47.

In the time that passed between that night and the day of my wedding—I was married on May 17, 1969, in Florence, and, after a honeymoon of just three days in Venice, enthusiastically began my life as a wife—I tried to do all I could for Lila. At first, in fact, I thought simply that I would help her until she got over the flu. I had things to do about the house in Florence, I had a lot of engagements because of the book—the telephone rang constantly, and my mother grumbled that she had given the number to half the neighborhood but no one called her, to have that thingamajig in the house, she said, is just a bother, since the calls were almost always for me—I wrote notes for hypothetical new novels, I tried to fill the gaps in my literary and political education. But my friend’s general state of weakness soon led me to neglect my own affairs and occupy myself with her. My mother realized right away that we had resumed our friendship: she found it shameful, she flew into a rage, she was full of insults for both of us. She continued to believe that she could tell me what to do and what not to, she limped after me, criticizing me. Sometimes she seemed determined to insert herself into my body, simply to keep me from being my own master. What do you have in common with her anymore, she insisted, think of what you are and of what she is, isn’t that disgusting book you wrote enough, you want to go on being friends with a whore? But I behaved as if I were deaf. I saw Lila every day and from the moment I left her sleeping in her room and went to face the two men who had waited all night in the kitchen I devoted myself to reorganizing her life.

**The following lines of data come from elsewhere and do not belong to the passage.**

K562 ROSCOVITINE 10UM 24H
Homo sapiens, Enrichr library Sciplex Drug Perturbation Signatures 2025

Set type: genes differentially expressed after treatment with a drug or compound
Resource: https://jaspar.elixir.no/

Up-regulated or higher (498):
DCBLD2, ZC3H7A, TENT2, LUC7L3, RPL14, TPM3, EYS, TPR, MYH10, LMBRD2, RPL10A, RACK1, ZNF335, GABRG3, RFX7, PRPF40A, MARCHF6, CDK6, USP22, PDZD8, NELFE, ADH5, MELK, KCNQ5, GK5,
LPIN1, CAPRIN1, CCNT2, SAMSN1, EYA3, DHCR7, TMC6, HEPH, ZNF562, MBOAT2, PPFIA1, TMPO, ISG20L2, PARN, XXYLT1, PUM1, ARHGAP18, ATP1A4, BAZ1A, NSUN6, KIF24, UGCG, STYXL1, KDM6A, NAP1L4,
ZNF207, BACH2, MUSK, WDR59, CPED1, AK4, EMC3, IL12RB2, GNB1, HINT1, TRAM1, NFATC3, SPRED1, ZNF518B, MECP2, ACO1, GAPDH, POM121, RNASET2, GANAB, RAI14, PTPRA, DIAPH3, HM13, PLEC,
ZFR, CALU, CANX, NETO2, EXOC6, HSDL2, TMBIM6, GRAMD1A, BLMH, ZSCAN5A, ZNF789, SRGN, FBXO34, PAFAH1B2, PKP4, SCD, USP45, VPS72, BAIAP2L1, FANCC, COA1, VPS33B, OSBPL9, RBBP4, USP37,
SUV39H2, RANBP1, CAPZB, RPLP1, DECR1, RPS3, RFWD3, CHCHD3, PHTF2, ATP6V1D, JPT2, NMU, EIF4G3, BRD1, ABL1, PEX26, VEZT, BLTP2, NUP107, DDX39B, SESN1, PPP2R2A, YWHAZ, BIRC6, GRB10,
ASCC3, ESYT1, SUPT6H, ORAI2, ZNRF3, CENPP, MEIS2, PRRC2B, SMARCC2, HNRNPUL1, SQLE, HSPA4, LDAH, SFSWAP, P2RX1, UBE3A, MDN1, TRIM56, KDM3B, ETFA, AFF4, THRB, DIDO1, KLHL18, GAPVD1,
ENOSF1, GTF2H3, RLF, NACC2, PEAK1, ANKRD17, NUP153, RPTOR, EXOC4, EIF3A, SYPL1, VWDE, RUNX1, NEMF, PIEZO1, TALDO1, UBE2G2, ACTR3C, SH3D19, ARHGAP11B, CLOCK, SCFD1, SSBP4, SDHB, WDR45,
CNBP, DDX46, TTLL12, KIF21A, SEPTIN9, ANKFY1, RSRP1, ACSL4, LARP4B, SEC11A, ATAD5, FLOT2, MGA, ADAMTS14, COMT, SPTBN2, DEK, TCTN3, VKORC1L1, UBA2, RUFY1, ZBTB20, SMG6, UNK, IMMP1L,
EZR, NR2F2, GPR137, NUCB1, VPS53, MYOM1, BRCA1, CEP290, ELAVL1, FAF1, TRAP1, IGF2BP1, TRIM44, UBE2D3, RCC2, PPM1F, DNM1, KYNU, CAMKMT, P4HB, RHOBTB3, PARD3, DFFA, DNAJC11, GLS2,
RBM15, LIMS1, DYRK1A, PNPT1, CMIP, PTPN7, TBK1, ATXN2, PLA2G12A, HSPA1A, NGLY1, COG4, HMGA1, RAD51B, GALNT11, GATAD2A, EEF1A1, SSR2, TLK2, ECPAS, CHIC2, PTK2, IKBIP, STOM, BCAP31,
LRBA, ELF2, PUS7, NAA11, IMMP2L, CCDC6, TUSC3, XPO5, EIF3B, CNOT10, XPNPEP3, CREM, CTDSPL, RBBP8, RTN4, LAMTOR4, ATP5PF, GPBP1L1, ERCC6L2, FUBP3, CORO1C, PTRH2, SHPRH, MCM3AP, UTP4,
HMGCS1, EXOC6B, DDX3X, CCAR1, TMEM181, CASP2, LRRC4B, NBAS, SMC6, IST1, RABGAP1L, ITGB3BP, XRN1, XPO6, AK3, POLA2, OXSR1, LIMD1, MTDH, MYO19, FUS, ALG8, SEC63, HDLBP, NRIP1,
RRM1, DCAKD, SRSF4, USP33, CDC45, COX6A1, MNAT1, RCOR1, ARPC2, UBE4A, TIPRL, TBC1D5, GATAD1, VEPH1, SYNGR2, SF3A3, SGMS1, CRPPA, WRN, COQ10B, RPL32, TUBA1C, MAEA, TRAPPC13, KLHL22,
SH2B3, VOPP1, SMYD2, MAN1A1, MCFD2, NAA25, CHD9, ACTR2, PTGES3, NIPAL3, NUDT3, AP2A1, SPCS3, FLNA, RNASEH1, NUP214, COX5B, DDOST, TBCA, PTPRB, ATP11C, ZGRF1, TCEA1, ST3GAL2, RBM26,
DENND1A, LONP2, SINHCAF, MBOAT7, SMG7, NASP, SUGP1, PHIP, DNAJB14, INVS, PSEN1, GATAD2B, ZNF445, PDE8A, SRPK1, ANKRD28, RPS5, SKA2, CENPK, GLO1, SLC25A1, FHIT, TAF15, CRKL, ADNP,
LRP8, IQGAP2, AMFR, REPS1, CPQ, MSH3, CDH12, ABI2, TNIK, RPS6KA2, ARID1A, CWC27, PAN3, PCDHB16, CTDSPL2, AP3D1, PA2G4, TMEM164, ITGA2B, KLHL23, RPL18, YES1, TTF1, CFDP1, EPHB6,
ATRX, RPLP2, GALE, PSIP1, BID, ELOVL7, ARHGAP24, GSPT1, CCDC91, CMC2, COX7A2, CRY1, ANKIB1, UIMC1, LARS2, ACER3, UBR4, TTL, NT5DC3, PRDX5, RPL35, LPIN2, GDA, SCMH1, MRPL40,
TRRAP, TPGS2, SPECC1, PHLPP1, PPARGC1B, FOSL1, FANCI, GPC6, CMC1, HARS1, ATP5PD, UQCRH, STAT3, ALDH1A2, TYW1, AKAP9, IWS1, CENPU, ESRRB, HBG1, KDM1A, KANSL1, TYK2, GPC5, LIN54,
UBAC2, RPRD1B, YWHAB, DROSHA, MLEC, CCNY, NUDCD3, FLAD1, SNX4, AK1, ADNP2, PAK1IP1, CARNMT1, NCAM2, AP2M1, SMIM44, EIF3I, OLA1, CCDC12, LMBR1, CRACR2A, CHCHD2, ATAD2, MBTPS1, QTMAN,
HADHA, CHERP, RCSD1, PHF19, SLC38A1, RNF168, ZNF124, PHACTR1, HNRNPU, TRPM7, PDE4D, PDS5A, VTI1A, THOC1, TASOR2, ARHGAP21, BRWD1, SERP1, SLC25A40, CSPP1, PHYKPL, PSME4, DNAH14

Down-regulated or lower (499):
LYN TOP2A SCAND3 MCM9 TOMM20 THADA SREBF2 DOCK8 TSPAN14 SEC24B MARK2 PPHLN1 EGFL7 PPP2R3C ZFYVE28 INTS9 SESN2 PLEKHA5 PTP4A2 LDLRAD3 STRIP2 XPR1 SLC1A5 NUSAP1 OSBPL8
LTAP1 RPL7L1 NFAT5 NCALD JARID2 ATXN7L1 CREBBP JAK1 DTNBP1 TMEM120B ZNF106 TMEM245 SMCHD1 ZDHHC17 MYO18A UBE2H KLHL24 HMGB1 PPP1R9B ZFPM2 PBRM1 NDC1 CBL NRDC CD164
CFAP251 SNX14 MAST4 UBR2 TNRC6B PDCD6IP USP3 OPA3 TRAPPC9 CRK SLC7A6 MICU1 ABL2 CNOT1 SND1 PDSS2 CRADD RCC1L PIF1 ANK1 PDIA3 MTIF2 FXR1 CMSS1 HIBADH
SMAD3 ARRB1 BAZ2A FAM13A RABGAP1 TBC1D14 OGDH AOPEP PTPRC KIAA0232 VPS8 CYB561 CLASP2 SSH1 SNX29 FAF2 HNRNPR MKI67 TULP4 INSIG1 CDC14A MYO3B TRIP12 LAMP2 KDELR2
FBXO42 RPS10 ASH1L DCP1A USP24 UBE2K PCMT1 SQSTM1 ATAD2B MAP2K1 PARD3B SIK2 PRPSAP2 UCK2 RSU1 CLIC4 EIF4G2 CLTC DSCAM RNF115 KIAA0319L KIAA0513 TNRC18 USP20 STON2
NCAPD2 SLC71A2 NFIA N4BP2 PPM1D SSBP3 FBXO28 BPTF FAM13B ZNF451 MBNL1 FBXL20 ADAMTS3 PIAS1 TPST2 AVL9 MYLIP TFCP2 MOB3B ZNF367 KDM4B WDFY2 AMBRA1 MKLN1 WAC
PPP4R3B FBXL17 SMARCA4 DEAF1 BIN3 SMC4 KMT2E LRP12 HMGCR METTL15 UBE2O NEDD4 TRIM24 U2SURP HSPA8 ZNF804B CAP1 SOX5 MACF1 ZMYND8 FAM193A ATP11B GGA3 BRIP1 NDUFS4
SEC31A BMP2K AKAP10 TTC7B MEIS1 SCYL2 DNM2 UBR3 GNA13 RPS6KA3 SPRED2 SLC6A8 FAM222B HSP90B1 SMURF2 ACBD6 MAP4K4 ERC1 WWP2 HELZ GFPT1 DIP2A PRKCB SLC9A1 ACTN4
CDK12 DNAAF9 EXOC2 SAFB2 OGT ZCCHC7 TFRC ASPM ANO10 SORBS1 SLC2A3 TMEM156 CSDE1 KMT2A STRN3 PRRC2C KMT5B SMC1A CDC42BPA H2AC6 AFF1 MAPK8 TAOK1 NFIX NDUFAF2
ERBIN NR3C1 TNPO3 ARID4B PDLIM5 AGO3 YARS1 HIP1 DNAJC6 RPS19 PACS1 PRKAR2B PPM1H ARL15 OSBPL3 EPRS1 NFE2L2 CCDC138 HSPA5 TIMM44 GABRE SOS1 RPL3 DHX8 CEP70
ARFGEF1 TMCC1 RPS17 TAGLN2 KDM2B SNRNP40 ESRRA AAK1 HNRNPA2B1 ARHGAP12 ILF3 RCL1 FAM120B MIER1 POLE2 AGPAT3 TULP3 EGLN3 ZNF765 ETF1 MARCHF3 FAM168A H3C4 MEF2C BRD4
CCNF LIN28B STIM1 ABHD2 ERMAP PKM HERC2 PCM1 AK2 TBCE WDR7 MED13L PLIN3 TAC4 JAK2 BRIX1 TET3 OCIAD1 MARK3 RAB28 TTC27 CUX1 SS18 USP32 LARP4
SLC5A3 MOB1B WDFY3 WTAP ZDHHC20 RNF24 SEC24D EFTUD2 KDM2A DGCR2 FAM117A BAZ2B YWHAQ TRPC4AP EIF4B RAB6A CDK8 DLG1 KIF14 TRIM28 PLCL1 CNKSR3 MFN2 ZC3HC1 CDC25C
F2RL3 GSE1 CASS4 SCAI BNIP3L RERE KIF13A NIPBL CDK13 NEBL APLP2 EPB41 CENPF AIG1 ANTXR2 CTPS1 GTF2F2 ZFAND3 TPX2 EXOSC7 SNX3 CMBL RAD21 ABCA7 POLR2A
ANGPT1 GOLGA2 TBL1XR1 KMT2C GART VCPIP1 GLG1 MPHOSPH9 JMJD1C SPPL3 SRRM2 RSBN1L GPSM2 KIF20B BCL2L1 ATP2A2 ATMIN TRAPPC12 FYCO1 MLXIP MAP4 DDHD1 CUL5 GOLGA4 ENSA
SLC6A4 TGFBR3 PLCD1 MACC1 PIGU LDHA RAB18 TIMP1 VCL NCOA7 THEM4 CCDC88A EEF1D STXBP5 FBXL5 MSI2 COP1 NOL4L STRBP DMD ILRUN RUFY2 CEP170 PHACTR4 RALGAPA1
CEP85L BRAF SERINC3 ZFPM1 MON2 HDAC8 DESI2 SMYD3 TOR1AIP2 NSD2 SMG5 ADGRB3 PPP6R2 ASAP1 ZZZ3 PI4KA AGAP1 PTMA MCU PUM2 TASP1 RPSA ADARB1 SSBP2 NCOA3
CAPN2 FOXO3 PPP1R21 HP1BP3 UBE3C SLMAP LNPEP PIBF1 FUT8 WASF2 SIPA1L1 KNTC1 ITCH CEP350 ANO6 ROCK2 TENM1 NR2C2 KLHDC10 GALNT10 METAP1D UNC13B PPIL2 KANK2 RPL36
SPOP PPP1R12A PTBP3 RIPOR3 FBXW7 FOXJ3 BAIAP2 ESCO1 DNMT3B PARPBP PML VIM PRKCA PRKCI APOC1 THAP7 PHF21A SLC25A21 RAPGEF2 NCOR1 CALN1 AQR PIP4K2A RPS6KC1 RNF216
HNRNPC GTF2I UBN2 COPB1 SOX6 RDX RPL11 TLN1 PFKL YJU2B KRT8 UTRN VMP1 SLC16A1 MACROD1 PWWP3A SMURF1 MRTFA DNAJC5 NEDD4L P4HA1 METAP1 RSF1 MRPL48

I told Enzo and Pasquale that Lila was ill, she couldn’t work at the Soccavo factory anymore, she had quit. With Enzo I didn’t have to waste words, he had understood for a while that she couldn’t go on at the factory, that she had gotten into a difficult situation, that something inside her was giving in. Pasquale, instead, driving back to the neighborhood on the early-morning streets, still free of traffic, objected. Let’s not overdo it, he said, it’s true that Lila has a hard life, but that’s what happens to all the exploited of the world. Then, following a tendency he had had since he was a boy, he went on to speak about the peasants of the south, the workers of the north, the populations of Latin America, of northeastern Brazil, of Africa, about the Negroes, the Vietnamese, American imperialism. I soon stopped him, saying: Pasquale, if Lina goes on as she has she’ll die. He wouldn’t concede, he continued to object, and not because he didn’t care about Lila but because the struggle at Soccavo seemed to him important, he considered our friend’s role crucial, and deep down he was convinced that all those stories about a little flu came not so much from her as from me, a bourgeois intellectual more worried about a slight fever than about the nasty political consequences of a workers’ defeat. Since he couldn’t make up his mind to say these things to me explicitly but spoke in sentence fragments, I summed it up for him with soothing clarity, to show him I had understood. That made him even more anxious and as he left me at the gate he said: I have to go to work now, Lenù, but we’ll talk about it again. As soon as I returned to the house in San Giovanni a Teduccio I took Enzo aside and said: Keep Pasquale away from Lina if you love her, she mustn’t hear any talk of the factory.

In that period I always carried in my purse a book and a notebook: I read on the bus or when Lila was sleeping. Sometimes I discovered her with her eyes open, staring at me, maybe she was peeking to see what I was reading, but she never asked me the title of the book, and when I tried to read her some passages—from scenes at the Upton Inn, I remember—she closed her eyes as if I were boring her. The fever passed in a few days, but the cough didn’t, so I forced her to stay in bed. I cleaned the house, I cooked, I took care of Gennaro. Maybe because he was already big, somewhat aggressive, willful, he didn’t have the defenseless charm of Mirko, Nino’s other child. But sometimes in the midst of violent games he would turn unexpectedly sad, and fall asleep on the floor; that softened me, and I grew fond of him, and when that became clear to him he attached himself to me, keeping me from doing chores or reading.

Meanwhile I tried to get a better understanding of Lila’s situation. Did she have money? No. I lent her some and she accepted it after swearing endlessly that she would pay me back. How much did Bruno owe her? Two months’ salary. And severance pay? She didn’t know. What was Enzo’s job, how much did he earn? No idea. And that correspondence course in Zurich—what concrete possibilities did it offer? Who knows. She coughed constantly, she had pains in her chest, sweats, a vise in her throat, her heart would suddenly go crazy. I wrote down punctiliously all the symptoms and tried to convince her that another medical examination was necessary, more thorough than the one Armando had done. She didn’t say yes but she didn’t oppose it. One evening before Enzo returned, Pasquale looked in, he said very politely that he, his comrades on the committee, and some workers at the Soccavo factory wanted to know how she was. I replied that she wasn’t well, she needed rest, but he asked to see her just the same, to say hello. I left him in the kitchen, I went to Lila, I advised her not to see him. She made a face that meant: I’ll do as you want. I was moved by the fact that she gave in to me—she who had always commanded, done and undone—without arguing.